Cludio Saverino – Vudafieri Saverino: I didn’t want to photograph any partciular architectural feature, I simply wanted to represent a real social situation. I remember a chat with a female friend from Rome who accused the Milanese of having a small town mentality, even though deep down I believe that it is a curious and enquiring city and certainly not a provincial one. Milan has always expressed its will to experiment and modernize, the risk is that it can lose some of its original footprints. My grandmother, who was Portaluppi’s tailor, would be forever telling me stories of a city which no longer existed.When we would look out of the window onto via Garigliano together, the Isola neighbourhood was showing the first stirrings of urban redevelopment with the skyscrapers in Porta Garibaldi.

She looked at me and said “You architects are ruining the city” and I was slightly hurt by that remark. She was born in 1907, she took her honeymoon in Monza by horse and carriage, and she would tell stories of when they used to have picnics in the fields around the Isola neighbourhood and would keep the wine cool in the water of the river. I was able to relive the city through her eyes and through her stories, a city in which water played an extraordinary role, being developed on a network of canals and a series of artificial networks which unfortunately have been almost forgotten.

LM: At the same time this city, where at times you could smell freshly cut grass from its fields, is the same city that then decided to change, to host the first Expo, to have the first power stations, to become the capital of innovation that went on to transform the country.

LM: Milan also has an extremely strong moral, ethical side to it, it has had some great influential voices, take for example Dario Fo, Cardinal Montini, Giovanni Testori…

Claudio Silvestrin: A poem by the Milanese poetess Alda Merini reads: “In the neurotic city streets, men run after each other, eating wach other”. Poets are courageous and know how to be frank.

Milan is a city which at times is repelling and stressful, it should be endured with great awarenes/responsibilitys and energy. The speed is overwhelming, at times it doesn’t allow you enough time to find your own rhythm.

LM: You have a wonderful story, that passes through influential design studios from Lissoni to Matteo Thun. You have brought us an image of the Pirelli Tower.

Paolo Volpato: It is one of the city’s projects I love the most. I remember this parallelism many years ago, it was 1983, I was in New York, I went up the Twin Towers, I thought I would have seen very small images of people from above, but I was blinded by fog.

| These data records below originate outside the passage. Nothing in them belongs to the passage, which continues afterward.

Nfia (MGI:MGI:108056)
Organism: Mus musculus
Type: Gene Ontology causal activity model

Annotated activities:
- Nfia has DNA binding [PMID 12955085]
- Nfia has chromatin binding; occurs in cerebellar granule cell [PMID 23407945]
- Nfia acts causally upstream of or within ureter development [PMID 17530927]
- Nfia acts causally upstream of or within synapse maturation (occurs in cerebellar granule cell) [PMID 23407945]
- Nfia acts causally upstream of or within positive regulation of transcription by RNA polymerase II [PMID 9056636]
Other statements:
- Nfia (located in nucleus (part of liver)) [PMID 8306889]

From the Pirelli Tower I saw what Buzzati called the “hard working ants”. Milan is an industrious but not a frenetic city, it is dynamic. The image from the Pirelli Tower for me expresses all the desire to move in a vertical direction, a vertical direction that today more than ever before is a real advantage.

LM: Two wonderful images come to mind.

– A tale, “Ascolto il tuo cuore o città” by Savinio that explains the story of the first lift in Milan, in a 10-floor building, going up in the lift the noise of the city began to fade away and you could begin to hear the sound of the Gods who were feasting at the top”

– During the opening credits of the film “La notte” by Antonioni, while the lift is going down, you catch sight of a city that is still countryside. It was the beginning of the 1960’s. the Pirelli Tower had just been brought to completion and held the record as the highest building in Europe.